• [Data for processing]
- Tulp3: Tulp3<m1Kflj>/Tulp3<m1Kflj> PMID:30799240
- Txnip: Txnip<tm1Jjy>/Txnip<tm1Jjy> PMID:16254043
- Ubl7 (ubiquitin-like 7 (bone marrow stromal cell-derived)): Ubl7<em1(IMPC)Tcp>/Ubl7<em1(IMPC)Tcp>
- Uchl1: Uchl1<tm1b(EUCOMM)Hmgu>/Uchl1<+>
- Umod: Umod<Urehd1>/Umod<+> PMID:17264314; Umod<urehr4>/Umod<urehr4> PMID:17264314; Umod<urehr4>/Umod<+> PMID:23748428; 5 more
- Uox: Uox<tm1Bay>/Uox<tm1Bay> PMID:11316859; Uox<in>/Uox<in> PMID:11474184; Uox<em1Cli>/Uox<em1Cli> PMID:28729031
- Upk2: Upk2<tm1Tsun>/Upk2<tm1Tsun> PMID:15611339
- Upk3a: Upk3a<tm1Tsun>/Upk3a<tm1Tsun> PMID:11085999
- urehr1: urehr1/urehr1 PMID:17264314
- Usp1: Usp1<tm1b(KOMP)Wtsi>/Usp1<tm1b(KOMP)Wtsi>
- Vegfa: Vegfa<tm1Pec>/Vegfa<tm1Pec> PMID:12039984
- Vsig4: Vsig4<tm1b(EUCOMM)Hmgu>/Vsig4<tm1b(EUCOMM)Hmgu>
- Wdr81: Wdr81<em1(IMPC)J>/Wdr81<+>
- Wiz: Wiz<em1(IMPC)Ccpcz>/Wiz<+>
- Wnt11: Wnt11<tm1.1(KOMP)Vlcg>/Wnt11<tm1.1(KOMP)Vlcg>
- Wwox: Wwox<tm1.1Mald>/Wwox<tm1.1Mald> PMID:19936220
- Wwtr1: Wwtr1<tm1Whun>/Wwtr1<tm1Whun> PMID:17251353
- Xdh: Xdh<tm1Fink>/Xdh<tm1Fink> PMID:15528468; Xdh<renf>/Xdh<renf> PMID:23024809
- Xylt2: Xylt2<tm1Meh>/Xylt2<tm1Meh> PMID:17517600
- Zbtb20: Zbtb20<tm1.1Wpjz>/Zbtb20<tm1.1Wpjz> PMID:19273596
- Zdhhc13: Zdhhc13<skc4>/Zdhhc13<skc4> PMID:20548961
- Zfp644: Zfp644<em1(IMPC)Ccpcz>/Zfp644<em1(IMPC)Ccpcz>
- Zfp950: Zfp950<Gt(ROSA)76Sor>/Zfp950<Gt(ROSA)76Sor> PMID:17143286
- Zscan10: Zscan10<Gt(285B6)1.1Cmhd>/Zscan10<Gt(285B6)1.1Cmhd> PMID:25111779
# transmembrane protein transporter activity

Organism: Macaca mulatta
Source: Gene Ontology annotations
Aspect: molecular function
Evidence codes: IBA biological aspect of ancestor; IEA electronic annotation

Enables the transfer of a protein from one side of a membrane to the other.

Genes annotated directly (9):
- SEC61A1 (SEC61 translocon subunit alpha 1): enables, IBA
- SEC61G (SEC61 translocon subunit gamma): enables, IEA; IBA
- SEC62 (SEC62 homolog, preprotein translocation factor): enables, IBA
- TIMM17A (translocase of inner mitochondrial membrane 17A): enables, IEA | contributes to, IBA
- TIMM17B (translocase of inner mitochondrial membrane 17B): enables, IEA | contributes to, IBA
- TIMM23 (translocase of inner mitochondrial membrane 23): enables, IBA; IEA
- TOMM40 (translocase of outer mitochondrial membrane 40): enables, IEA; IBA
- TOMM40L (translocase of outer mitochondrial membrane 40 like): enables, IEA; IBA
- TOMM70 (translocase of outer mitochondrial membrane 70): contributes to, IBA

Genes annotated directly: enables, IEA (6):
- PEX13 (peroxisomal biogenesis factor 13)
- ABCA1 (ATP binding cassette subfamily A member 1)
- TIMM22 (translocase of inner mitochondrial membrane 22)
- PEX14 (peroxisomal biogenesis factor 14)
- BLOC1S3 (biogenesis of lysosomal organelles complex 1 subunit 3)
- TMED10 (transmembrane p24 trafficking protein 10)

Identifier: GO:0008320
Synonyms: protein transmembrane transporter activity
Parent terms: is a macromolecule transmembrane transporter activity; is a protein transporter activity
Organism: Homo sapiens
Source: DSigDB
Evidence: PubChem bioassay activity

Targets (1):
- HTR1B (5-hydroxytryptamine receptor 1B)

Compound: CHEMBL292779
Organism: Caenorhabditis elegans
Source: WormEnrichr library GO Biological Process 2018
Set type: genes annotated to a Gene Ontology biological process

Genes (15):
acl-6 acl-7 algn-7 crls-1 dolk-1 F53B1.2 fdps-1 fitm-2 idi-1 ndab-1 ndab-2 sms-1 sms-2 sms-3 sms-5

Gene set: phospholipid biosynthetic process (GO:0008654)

• [Assigned task] Transcribe the records above exactly, beginning at the line that contains "- Zscan10: Zscan10<Gt(285B6)1.1Cmhd>/Zscan10<Gt(285B6)1.1Cmhd>" and ending with the line that contains "Evidence codes: IBA", both included, and nothing else.

• [Finished exercise]
- Zscan10: Zscan10<Gt(285B6)1.1Cmhd>/Zscan10<Gt(285B6)1.1Cmhd> PMID:25111779
# transmembrane protein transporter activity

Organism: Macaca mulatta
Source: Gene Ontology annotations
Aspect: molecular function
Evidence codes: IBA biological aspect of ancestor; IEA electronic annotation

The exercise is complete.